The Naive Bayes Classifier calculates the probability that a given data point has occurred based on the probability of a prior event occurring. It is based on Bayes Theorem and it places the data points into classes based on their calculated probability. When implementing a Naive Bayes classifier, it is assumed that all the predictors have the same influence on the class outcome.
An Artificial Neural Network, or multi-layer perceptron, is a machine learning algorithm inspired by the structure and function of the human brain. Artificial neural networks get their name from the fact that they are made out of many nodes/neurons linked together. Every neuron manipulates the data with a mathematical function. In artificial neural networks, there are input layers, hidden layers, and output layers.
The hidden layer of the neural network is where the data is actually interpreted and analyzed for patterns. In other words, it is where the algorithm learns. More neurons joined together to make more complex networks capable of learning more complex patterns.
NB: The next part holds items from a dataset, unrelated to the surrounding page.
Exchange and demand reactions in Streptococcus mutans OMZ175
Subsystem of 857099.9 (emmamglass/PATHGENN), a genome-scale metabolic model of Streptococcus mutans OMZ175. It holds 52 reactions.

Boundary reactions, extracellular, both ways: Mn2+; Na+; PAN; Tetrathionate; Sulfite; BIOT; Cl-; L-Leucine; L-Methionine; L-Valine; Inosine; Trithionate; Ca2+; Nitrate; Sulfate; Co2+; Phosphate; Deoxyuridine; L-Glutamate; L-Proline; Mg; Pyridoxol; Thiamin; L-Tryptophan; Thyminose; Folate; K+; Riboflavin; Nicotinamide; Fe2+; L-Histidine; L-Phenylalanine; L-Tyrosine; H+; Nitrite; Menaquinol 8; H2O; methymenaquinol 7; Glucose-1-phosphate; L-Alanine; L-Arginine; L-Asparagine; L-Aspartate; L-Cysteine; L-Glutamine; Glycine; L-Isoleucine; L-Lysine; L-Serine; L-Threonine; D-Glucose.
Boundary reactions, cytosol, leaves the system: Biomass.
KBase model GCF_000017405.1: Tryptophan metabolism
Organism: Brucella anthropi ATCC 49188
3 reactions and 2 genes.
The model file names no subsystems; reactions are grouped by the subsystem or pathway that their identifiers have in BiGG, VMH, KEGG or MetaCyc.

- O2 + 3-Hydroxyanthranilate → H+ + 2-Amino-3-carboxymuconate semialdehyde in the cytosol. 3-Hydroxyanthranilate:oxygen 3,4-oxidoreductase (decyclizing) (EC 1.13.11.6), encoded by OANT_RS22700.
- 2-Amino-3-carboxymuconate semialdehyde → H2O + Quinolinate in the cytosol. rxn02989, encoded by OANT_RS22700.
- H2O + Indole-3-acetamide → NH3 + Indoleacetate in the cytosol. Indole-3-acetamide amidohydrolase (EC 3.5.1.4), encoded by OANT_RS05310.
A KEGG organism pathway
Organism: Synechococcus sp. CC9902 (Prokaryotes > Bacteria > Cyanobacteriota > Synechococcus)

Reactions:
UDP-alpha-D-galactose <=> UDP-glucose. UDP-glucose <=> UDP-alpha-D-galactose (R00291, EC 5.1.3.2). Catalysed by UDP-glucose 4-epimerase: Syncc9902_0215.
alpha-D-Glucose <=> alpha-D-Glucose 6-phosphate. ATP + alpha-D-Glucose <=> ADP + alpha-D-Glucose 6-phosphate (R01786, EC 2.7.1.2). Catalysed by glucokinase: Syncc9902_0933; glucokinase: Syncc9902_0926.
D-Glucose 1-phosphate <=> alpha-D-Glucose 6-phosphate (R00959, EC 5.4.2.2). Catalysed by phosphoglucomutase: Syncc9902_0392.

Name of this pathway: Galactose metabolism - Synechococcus sp. CC9902
KEGG pathway sye00052
Class: Metabolism > Carbohydrate metabolism
Transport in Streptomyces leeuwenhoekii
Subsystem of 1437453.6 (emmamglass/ProbioticsAndWomensHealth), a genome-scale metabolic model of Streptomyces leeuwenhoekii. It holds 39 reactions.
The model file names no subsystems; reactions are grouped by the subsystem or pathway that their identifiers have in BiGG, VMH, KEGG or MetaCyc.

- Thiamin [extracellular] ⇌ Thiamin [cytosol]. Thiamine transport via diffusion (extracellular to periplasm), no gene assigned.
- 2 L-Methionine [extracellular] + 2 H+ [extracellular] ⇌ 2 L-Methionine [cytosol] + 2 H+ [cytosol]. Cotransport of L-methionine and H+, no gene assigned.
- BIOT [extracellular] + H2O [extracellular] + ATP [cytosol] → ADP [cytosol] + Phosphate [cytosol] + H+ [cytosol] + BIOT [cytosol]. Biotin ABC transporter, no gene assigned.
- 2 L-Histidine [extracellular] + 2 H+ [extracellular] ⇌ 2 H+ [cytosol] + 2 L-Histidine [cytosol]. Cotransport of L-histidine and H+, no gene assigned.
- D-mannose-6-phosphate [extracellular] + H+ [extracellular] ⇌ H+ [cytosol] + D-mannose-6-phosphate [cytosol]. MAN6P transport in/out via proton symport, no gene assigned.
- 2 Phosphate [extracellular] + D-mannose-6-phosphate [extracellular] ⇌ 2 Phosphate [cytosol] + D-mannose-6-phosphate [cytosol]. Mannose-6-phosphate transport via phosphate antiport (periplasm), no gene assigned.
- 2 L-Leucine [extracellular] + 2 H+ [extracellular] ⇌ 2 H+ [cytosol] + 2 L-Leucine [cytosol]. Cotransport of L-leucine and H+, no gene assigned.
- 2 L-Phenylalanine [extracellular] + 2 H+ [extracellular] ⇌ 2 L-Phenylalanine [cytosol] + 2 H+ [cytosol]. Cotransport of L-phenylalanine and H+, no gene assigned.
- Adenosine [extracellular] ⇌ Adenosine [cytosol]. adenosine transport via diffusion (extracellular to periplasm), no gene assigned.
- Mn2+ [extracellular] + H2O [extracellular] + ATP [cytosol] ⇌ Mn2+ [cytosol] + ADP [cytosol] + Phosphate [cytosol] + H+ [cytosol]. Abc-Type Manganese Permease Complex (EC 3.6.3.35, 3.A.1.15.-, 7.2.2.c), no gene assigned.
- L-Tyrosine [extracellular] ⇌ L-Tyrosine [cytosol]. L-tyrosine transport via diffusion (extracellular to periplasm), no gene assigned.
- 2 NADPH [cytosol] + O2 [cytosol] + 14 H+ [cytosol] → 2 H2O [extracellular] + 2 NADP [cytosol] + 12 H+ [extracellular]. Light_rxn_1, no gene assigned.
- Sulfate [extracellular] + 2 Na+ [extracellular] ⇌ Sulfate [cytosol] + 2 Na+ [cytosol]. sulfate transport via sodium symport, no gene assigned.
- Nicotinamide [extracellular] ⇌ Nicotinamide [cytosol]. Nicotinamide Transport, no gene assigned.
- Folate [extracellular] ⇌ Folate [cytosol]. Folate Transport (Plasma Membrane), no gene assigned.
- 2 Cl- [extracellular] + H+ [extracellular] ⇌ H+ [cytosol] + 2 Cl- [cytosol]. Chloride/Proton Antiport, no gene assigned.
- Deoxycytidine [extracellular] ⇌ Deoxycytidine [cytosol]. deoxycytidine transport via diffusion (extracellular to periplasm), no gene assigned.
- Riboflavin [extracellular] ⇌ Riboflavin [cytosol]. Riboflavin permease, no gene assigned.
- Mg [extracellular] ⇌ Mg [cytosol]. magnesium transport in/out via permease (no H+) (EC 1.A.35.-.-), no gene assigned.
- Ca2+ [extracellular] ⇌ Ca2+ [cytosol]. calcium (Ca+2) transport via diffusion (extracellular to periplasm), no gene assigned.
- Isocitrate [extracellular] + Citrate [extracellular] ⇌ Citrate [cytosol] + Isocitrate [cytosol]. Tricarboxylate Transport Protein, no gene assigned.
- H2O [extracellular] + ATP [cytosol] + Fe(III)dicitrate [extracellular] ⇌ ADP [cytosol] + Phosphate [cytosol] + 13 H+ [cytosol] + 2 Citrate [cytosol] + fe3 [cytosol]. iron transport from ferric-dicitrate via ABC system (periplasm), no gene assigned.
- Choline [extracellular] + H2O [extracellular] + ATP [cytosol] → ADP [cytosol] + Phosphate [cytosol] + H+ [cytosol] + Choline [cytosol]. Choline Transport Via Abc System, no gene assigned.
- Co2+ [extracellular] + H2O [extracellular] + ATP [cytosol] ⇌ ADP [cytosol] + Phosphate [cytosol] + H+ [cytosol] + Co2+ [cytosol]. Rxnbwi-115367.Ce, no gene assigned.
- L-Tryptophan [extracellular] ⇌ L-Tryptophan [cytosol]. tryptophan uptake, no gene assigned.
- Pyridoxol [extracellular] ⇌ Pyridoxol [cytosol]. Vitamin B6 Transport (Plasma Membrane), no gene assigned.
- H+ [extracellular] + L-Valine [extracellular] ⇌ H+ [cytosol] + L-Valine [cytosol]. Trans-Rxnbwi-115637.Ce.Maizeexp.Val_Val, no gene assigned.
- 2 L-Serine [extracellular] + 2 H+ [extracellular] ⇌ 2 L-Serine [cytosol] + 2 H+ [cytosol]. Cotransport of L-serine and H+, no gene assigned.
- H+ [extracellular] + L-Isoleucine [extracellular] ⇌ H+ [cytosol] + L-Isoleucine [cytosol]. Trans-Rxnbwi-115637.Ce.Maizeexp.Ile_Ile, no gene assigned.
- L-Lysine [extracellular] + H+ [extracellular] ⇌ L-Lysine [cytosol] + H+ [cytosol]. L-Lysine Transport Out Via Proton Antiport Reversible, no gene assigned.
- L-Glutamate [extracellular] + L-Proline [extracellular] ⇌ L-Glutamate [cytosol] + L-Proline [cytosol]. -, no gene assigned.
- 2 L-Alanine [extracellular] + 2 H+ [extracellular] ⇌ 2 L-Alanine [cytosol] + 2 H+ [cytosol]. Cotransport of L-alanine and H+, no gene assigned.
- L-Arginine [extracellular] + L-Glutamine [extracellular] ⇌ L-Arginine [cytosol] + L-Glutamine [cytosol]. sodium independent glutamine/arginine exchange, no gene assigned.
- L-Aspartate [extracellular] + Na+ [extracellular] ⇌ L-Aspartate [cytosol] + Na+ [cytosol]. Aspartate:Na+ symporter, no gene assigned.
- D-Glucose [extracellular] ⇌ D-Glucose [cytosol]. glucose transport via diffusion (extracellular to periplasm), no gene assigned.
- 2 Glycine [extracellular] + 2 H+ [extracellular] ⇌ 2 Glycine [cytosol] + 2 H+ [cytosol]. Cotransport of L-glycine and H+, no gene assigned.
- 2 H+ [extracellular] + 2 L-Cysteine [extracellular] ⇌ 2 H+ [cytosol] + 2 L-Cysteine [cytosol]. Cotransport of L-cysteine and H+, no gene assigned.
- H+ [extracellular] + L-Asparagine [extracellular] ⇌ H+ [cytosol] + L-Asparagine [cytosol]. Trans-Rxnbwi-115637.Ce.Maizeexp.Asn_Asn, no gene assigned.
- L-Threonine [extracellular] + Na+ [extracellular] ⇌ L-Threonine [cytosol] + Na+ [cytosol]. L-threonine  via sodium symport (periplasm), no gene assigned.
- CAMP + H2O → AMP + H+ in the cytosol. 3',5'-cyclic-nucleotide phosphodiesterase (EC 3.1.4.17, 3.1.4.53), encoded by WP_008759882.1. Rhea 25277, 25278; KEGG R00191; MetaNetX MNXR95886.
- ADPribose + H2O → AMP + 2 H+ + Alpha-D-Ribose 5-phosphate in the cytosol. ADPribose diphosphatase (EC 3.6.1.13), encoded by WP_008760645.1 or WP_172461662.1. MetaNetX MNXR95480.
- AMP + H2O → Adenine + Alpha-D-Ribose 5-phosphate in the cytosol. AMP nucleosidase (EC 3.2.2.4), encoded by WP_008761555.1. MetaNetX MNXR95827.
- Adenine + 5-Phospho-alpha-D-ribose 1-diphosphate → AMP + Diphosphate in the cytosol. Adenine phosphoribosyltransferase (EC 2.4.2.7, 2.4.2.8), encoded by WP_008762874.1. Rhea 16609, 16610; KEGG R00190; MetaNetX MNXR95482.
- Adenosine + Phosphate ⇌ Adenine + Alpha-D-Ribose 1-phosphate in the cytosol. Purine-nucleoside phosphorylase (Adenosine) (EC 2.4.2.1), encoded by WP_008761225.1 or WP_008764707.1. Rhea 27642, 27643; KEGG R01561; MetaNetX MNXR103343.
- Deoxyadenosine + Phosphate ⇌ 2-Deoxy-D-ribose 1-phosphate + Adenine in the cytosol. Purine-nucleoside phosphorylase (Deoxyadenosine) (EC 2.4.2.1), encoded by WP_008761225.1 or WP_008764707.1. Rhea 27742, 27743; KEGG R02557; MetaNetX MNXR103344.
- Deoxyuridine + Phosphate ⇌ 2-Deoxy-D-ribose 1-phosphate + Uracil in the cytosol. Deoxyuridine phosphorylase (EC 2.4.2.1, 2.4.2.2, 2.4.2.3, 2.4.2.4), encoded by WP_008761225.1. Rhea 22824, 22825; KEGG R02484; MetaNetX MNXR97818.
- Deoxyguanosine + Phosphate ⇌ 2-Deoxy-D-ribose 1-phosphate + Guanine in the cytosol. Purine-nucleoside phosphorylase (Deoxyguanosine) (EC 2.4.2.1, 2.4.2.4), encoded by WP_008761225.1 or WP_008764707.1. Rhea 27738, 27739; KEGG R01969; MetaNetX MNXR103346.
- Deoxyinosine + Phosphate ⇌ 2-Deoxy-D-ribose 1-phosphate + Hypoxanthine in the cytosol. Purine-nucleoside phosphorylase (Deoxyinosine) (EC 2.4.2.1, 2.4.2.4), encoded by WP_008761225.1 or WP_008764707.1. Rhea 27750, 27751; KEGG R02748; MetaNetX MNXR103348.
- Hypoxanthine + 5-Phospho-alpha-D-ribose 1-diphosphate → IMP + Diphosphate in the cytosol. Hypoxanthine phosphoribosyltransferase (Hypoxanthine) (EC 2.4.2.8), encoded by WP_008760055.1. Rhea 17973, 17974; KEGG R01132; MetaNetX MNXR100752.
- H2O + IMP → Inosine + Phosphate in the cytosol. 5'-nucleotidase (IMP) (EC 3.1.3.5, 3.1.3.99), encoded by WP_008763633.1. Rhea 27718, 27719; KEGG R01126; MetaNetX MNXR102030.
- Inosine + Phosphate ⇌ Hypoxanthine + Alpha-D-Ribose 1-phosphate in the cytosol. Purine-nucleoside phosphorylase (Inosine) (EC 2.4.2.1, 2.4.2.15), encoded by WP_008761225.1 or WP_008764707.1. Rhea 27646, 27647; KEGG R01863; MetaNetX MNXR103347.
- Guanosine + Phosphate ⇌ Guanine + Alpha-D-Ribose 1-phosphate in the cytosol. Purine-nucleoside phosphorylase (Guanosine) (EC 2.4.2.1, 2.4.2.15), encoded by WP_008761225.1 or WP_008764707.1. Rhea 13233, 13234; KEGG R02147; MetaNetX MNXR103345.
One subsystem of AGORA2 Clostridium botulinum CB11 1 1, a genome-scale metabolic model of Clostridium botulinum CB11 1 1, version 2.01: 25 reactions and 52 genes.

1. aldehyde dehydrogenase (aminoacetaldehyde, nad[c]), EC 1.2.1.3
   Aminoacetaldehyde + H2O + NAD+ <-> Glycine + 2 H+ + NADH  (cytosol)
   Genes: H350_RS0107875 or WP_012451752.1 or WP_017825840.1

2. (R)-Acetoin racemase
   (R)-Acetoin <-> (S)-Acetoin  (cytosol)
   Genes: H350_RS0110965 or WP_003370389.1

3. alcohol dehydrogenase (glycerol), EC 1.1.1.1
   D-Glyceraldehyde + H+ + NADH <-> Glycerol + NAD+  (cytosol)
   Genes: H350_RS0110085 or WP_003370020.1 or H350_RS0112675 or WP_012451539.1 or WP_017826058.1 or WP_017825761.1 or WP_017826322.1 or H350_RS0102575 or H350_RS0106000

4. alcohol dehydrogenase (butanol), EC 1.1.1.-
   butanol + NAD+ <-> Butanal + H+ + NADH  (cytosol)
   Genes: unknown gene and (H350_RS0103030 or WP_012449920.1)

5. alcohol dehydrogenase Propanal
   H+ + NADH + Propanal <-> NAD+ + 1-Propanol  (cytosol)
   Genes: H350_RS0100085

6. Dihydroxyacetone phosphotransferase, EC 2.7.1.121
   glycerone + Phosphoenolpyruvate -> Dihydroxyacetone phosphate + Pyruvate  (cytosol)
   Genes: H350_RS0106400 or H350_RS0106400 or H350_RS0106405 or H350_RS0106410

7. Methylglyoxal Synthase, EC 4.2.3.3
   Dihydroxyacetone phosphate -> methylglyoxal + phosphate  (cytosol)
   Genes: H350_RS0101310 or WP_012451021.1

8. acetylenedicarboxylate carboxy-lyase (pyruvate-forming)
   Acetylenedicarboxylate + H2O + H+ <-> CO2 + Pyruvate  (cytosol)
   Genes: WP_012450223.1

9. D-Lactate Dehydrogenase, EC 1.1.1.28
   D-lactate + NAD+ <-> H+ + NADH + Pyruvate  (cytosol)
   Genes: H350_RS0110030 or H350_RS0110030

10. pyruvate formate lyase, EC 2.3.1.54
   CoA + Pyruvate -> Acetyl-CoA + Formate  (cytosol)
   Genes: (H350_RS0107055 or H350_RS0115170 or H350_RS0102805) or (H350_RS0115165 or H350_RS0103760 or H350_RS0102800 or H350_RS0107060)

11. acetaldehyde dehydrogenase (acetylating), EC 1.2.1.10
   Acetaldehyde + CoA + NAD+ <-> Acetyl-CoA + H+ + NADH  (cytosol)
   Genes: WP_012449554.1 or (H350_RS0106000 or H350_RS0107050 or H350_RS0107115 or WP_017825763.1)

12. Acetyl-CoA:carbon-dioxide ligase (ADP-forming), EC 6.4.1.2
   Acetyl-CoA + Carboxybiotin-carboxyl-carrier protein -> Holocarboxylase (biotin covalent bound to Lys residue of apoC) + Malonyl-CoA  (cytosol)
   Genes: H350_RS0109100 and H350_RS0109095

13. Pyruvate-flavodoxin oxidoreductase (EC 1.2.7.-), EC 1.2.7.1
   Acetyl-CoA + CO2 + Reduced ferredoxin <-> CoA + Oxidized ferredoxin + H+ + Pyruvate  (cytosol)
   Genes: H350_RS0104510 or H350_RS0100525

14. phosphotransacetylase, EC 2.3.1.8
   Acetyl-CoA + phosphate <-> Acetyl phosphate + CoA  (cytosol)
   Genes: WP_003374371.1 or H350_RS0110905

15. acetate kinase, EC 2.7.2.1
   Acetate + ATP <-> Acetyl phosphate + ADP  (cytosol)
   Genes: WP_012449621.1 or H350_RS0110900

16. acylphosphatase (2), EC 3.6.1.7
   Acetyl phosphate + H2O -> Acetate + H+ + phosphate  (cytosol)
   Genes: H350_RS0117715

17. Pyrophosphate:acetate phosphotransferase
   Acetate + Diphosphate -> Acetyl phosphate + phosphate  (cytosol)
   Genes: H350_RS0112460 or WP_012451573.1

18. D-Lactate dehydrogenase irreversible, EC 1.1.2.4, 1.1.2.5
   2 Ferricytochrome c + D-lactate -> 2 Ferrocytochrome C + 2 H+ + Pyruvate  (cytosol)
   Genes: H350_RS0110030

19. 2-Hydroxyethylenedicarboxylate hydro-lyase
   enol-Oxaloacetate <-> Acetylenedicarboxylate + H2O  (cytosol)
   Genes: WP_012450223.1

20. S lactate acetaldehyde lyase formate forming
   L-lactate -> Acetaldehyde + Formate  (cytosol)
   Genes: H350_RS0109475

21. D-lactate dehydrogenase, EC 1.1.2.4
   D-lactate + Ubiquinone-8 -> Pyruvate + Ubiquinol-8  (cytosol)
   Genes: H350_RS0110030

22. L-Lactate dehydrogenase, irreversible
   2 Ferricytochrome c + L-lactate -> 2 Ferrocytochrome C + 2 H+ + Pyruvate  (cytosol)
   Genes: H350_RS0106970 or WP_003371613.1 or H350_RS0115150 or WP_003370097.1

23. L-Lactate dehydrogenase (ubiquinone), EC 1.1.2.3
   L-lactate + Ubiquinone-8 -> Pyruvate + Ubiquinol-8  (cytosol)
   Genes: H350_RS0106970 or WP_003370097.1 or H350_RS0115150 or WP_003371613.1

24. L-Lactate dehydrogenase (menaquinone), EC 1.1.2.3
   L-lactate + Menaquinone 8 -> Menaquinol 8 + Pyruvate  (cytosol)
   Genes: WP_003370097.1 or WP_003371613.1 or H350_RS0115150 or H350_RS0106970

25. Malic Enzyme (NADP), EC 1.1.1.40
   L-malate + NADP+ -> CO2 + NADPH + Pyruvate  (cytosol)
   Genes: H350_RS0116275

Genes: H350_RS0107875, WP_012451752.1, WP_017825840.1, WP_012449554.1, H350_RS0106000, H350_RS0107050, H350_RS0107115, WP_017825763.1, H350_RS0109100, H350_RS0109095, WP_012449621.1, H350_RS0110900, WP_012450223.1, H350_RS0110965, WP_003370389.1, H350_RS0117715, H350_RS0110085, WP_003370020.1, H350_RS0112675, WP_012451539.1, WP_017826058.1, WP_017825761.1, WP_017826322.1, H350_RS0102575, H350_RS0103030, WP_012449920.1, H350_RS0100085, H350_RS0106400, H350_RS0106405, H350_RS0106410, H350_RS0110030, H350_RS0109475, H350_RS0106970, WP_003371613.1, H350_RS0115150, WP_003370097.1, H350_RS0116275, H350_RS0101310, WP_012451021.1, H350_RS0107055, H350_RS0115170, H350_RS0102805, H350_RS0115165, H350_RS0103760, H350_RS0102800, H350_RS0107060, H350_RS0104510, H350_RS0100525, H350_RS0112460, WP_012451573.1, WP_003374371.1, H350_RS0110905

Subsystem: Pyruvate metabolism
Pyridoxal phosphate biosynthesis, erythrose-4P => pyridoxal-P (module M00124, partly present):
1) D-Erythrose 4-phosphate <=> 4-Phospho-D-erythronate. Reaction R01825. No gene of this genome is placed on this step.
2) 4-Phospho-D-erythronate <=> 2-Oxo-3-hydroxy-4-phosphobutanoate. Reaction R04210. No gene of this genome is placed on this step.
3) 2-Oxo-3-hydroxy-4-phosphobutanoate <=> O-Phospho-4-hydroxy-L-threonine. O-Phospho-4-hydroxy-L-threonine + 2-Oxoglutarate <=> 2-Oxo-3-hydroxy-4-phosphobutanoate + L-Glutamate (R05085, EC 2.6.1.52). Catalysed by phosphoserine aminotransferase: serC.
4) O-Phospho-4-hydroxy-L-threonine <=> 2-Amino-3-oxo-4-phosphonooxybutyrate. O-Phospho-4-hydroxy-L-threonine + NAD+ <=> 2-Amino-3-oxo-4-phosphonooxybutyrate + NADH + H+ (R05681, EC 1.1.1.262). Catalysed by 4-hydroxythreonine-4-phosphate dehydrogenase: pdxA (JCM7685_2291).
5) 2-Amino-3-oxo-4-phosphonooxybutyrate <=> 3-Amino-2-oxopropyl phosphate. 2-Amino-3-oxo-4-phosphonooxybutyrate <=> 3-Amino-2-oxopropyl phosphate + CO2 (R07406, EC 1.1.1.262). Catalysed by 4-hydroxythreonine-4-phosphate dehydrogenase: pdxA.
6) 3-Amino-2-oxopropyl phosphate <=> Pyridoxine phosphate. 3-Amino-2-oxopropyl phosphate + 1-Deoxy-D-xylulose 5-phosphate <=> Pyridoxine phosphate + Orthophosphate + 2 H2O (R05838, EC 2.6.99.2). Catalysed by pyridoxine 5-phosphate synthase: pdxJ (JCM7685_2764).
7) Pyridoxine phosphate <=> Pyridoxal phosphate. Pyridoxine phosphate + Oxygen <=> Hydrogen peroxide + Pyridoxal phosphate (R00278, EC 1.4.3.5). Catalysed by pyridoxamine 5'-phosphate oxidase: pdxH (JCM7685_2329).

GABA (gamma-Aminobutyrate) shunt (module M00027, partly present):
1) L-Glutamate <=> 4-Aminobutanoate. Reaction R00261. No gene of this genome is placed on this step.
2) 4-Aminobutanoate <=> Succinate semialdehyde. 4-Aminobutanoate + 2-Oxoglutarate <=> Succinate semialdehyde + L-Glutamate (R01648, EC 2.6.1.19). Catalysed by 4-aminobutyrate aminotransferase: JCM7685_0647. Alternatively: 4-Aminobutanoate + Pyruvate <=> Succinate semialdehyde + L-Alanine (R10178, EC 2.6.1.96). Catalysed by 4-aminobutyrate---pyruvate transaminase: JCM7685_1687.
3) Succinate semialdehyde <=> Succinate. Succinate semialdehyde + NAD+ + H2O <=> Succinate + NADH + H+ (R00713, EC 1.2.1.16). Catalysed by succinate-semialdehyde dehydrogenase / glutarate-semialdehyde dehydrogenase: gabD (JCM7685_0496). Alternatively: Succinate semialdehyde + NADP+ + H2O <=> Succinate + NADPH + H+ (R00714, EC 1.2.1.16, 1.2.1.79). Catalysed by succinate-semialdehyde dehydrogenase / glutarate-semialdehyde dehydrogenase: gabD.

Tyrosine degradation, tyrosine => homogentisate (module M00044, partly present):
1) L-Tyrosine <=> 3-(4-Hydroxyphenyl)pyruvate. L-Tyrosine + 2-Oxoglutarate <=> 3-(4-Hydroxyphenyl)pyruvate + L-Glutamate (R00734, EC 2.6.1.1, 2.6.1.9). Catalysed by aspartate aminotransferase: JCM7685_1953; aspartate aminotransferase: tyrB (JCM7685_0506); histidinol-phosphate aminotransferase: JCM7685_0531, hisC.
2) 3-(4-Hydroxyphenyl)pyruvate <=> Homogentisate. Reaction R02521. No gene of this genome is placed on this step.
3) Homogentisate <=> 4-Maleylacetoacetate. Homogentisate + Oxygen <=> 4-Maleylacetoacetate (R02519, EC 1.13.11.5). Catalysed by homogentisate 1,2-dioxygenase: hmgA (JCM7685_2393).
4) 4-Maleylacetoacetate <=> 4-Fumarylacetoacetate (R03181, EC 5.2.1.2). Catalysed by maleylacetoacetate isomerase: maiA (JCM7685_2391).
5) 4-Fumarylacetoacetate <=> Acetoacetate + Fumarate. Acetoacetate + Fumarate <=> 4-Fumarylacetoacetate + H2O (R01364, EC 3.7.1.2). Catalysed by fumarylacetoacetase: JCM7685_2392.

Galactonate degradation, De Ley-Doudoroff pathway, galactonate => glycerate-3P (module M00552, partly present):
1) D-Galactonate <=> 2-Dehydro-3-deoxy-D-galactonate. Reaction R03033. No gene of this genome is placed on this step.
2) 2-Dehydro-3-deoxy-D-galactonate <=> 2-Dehydro-3-deoxy-6-phospho-D-galactonate. ATP + 2-Dehydro-3-deoxy-D-galactonate <=> ADP + 2-Dehydro-3-deoxy-6-phospho-D-galactonate (R03387, EC 2.7.1.58). Catalysed by 2-dehydro-3-deoxygalactonokinase: dgoK (JCM7685_2986).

Types of Unsupervised Learning
Unsupervised Learning algorithms include:
- K-means clustering
- Autoencoders
- Principal Component Analysis K-means clustering is an unsupervised classification technique, and it works by separating points of data into clusters or groups based on their features. K-means clustering analyzes the features found in the data points and distinguishes patterns in them that make the data points found in a given class cluster more similar to each other than they are to clusters containing the other data points. This is accomplished by placing possible centers for the cluster, or centroids, in a graph of the data and reassigning the position of the centroid until a position is found that minimizes the distance between the centroid and the points that belong to that centroid’s class. The researcher can specify the desired number of clusters.
Principal Component Analysis is a technique that reduces large numbers of features/variables down into a smaller feature space/fewer features. The “principal components” of the data points are selected for preservation, while the other features are squeezed down into a smaller representation. The relationship between the original data potions is preserved, but since the complexity of the data points is simpler, the data is easier to quantify and describe.
Autoencoders are versions of neural networks that can be applied to unsupervised learning tasks. Autoencoders are capable of taking unlabeled, free-form data and transforming them into data that a neural network is capable of using, basically creating their own labeled training data. The goal of an autoencoder is to convert the input data and rebuild it as accurately as possible, so it’s in the incentive of the network to determine which features are the most important and extract them.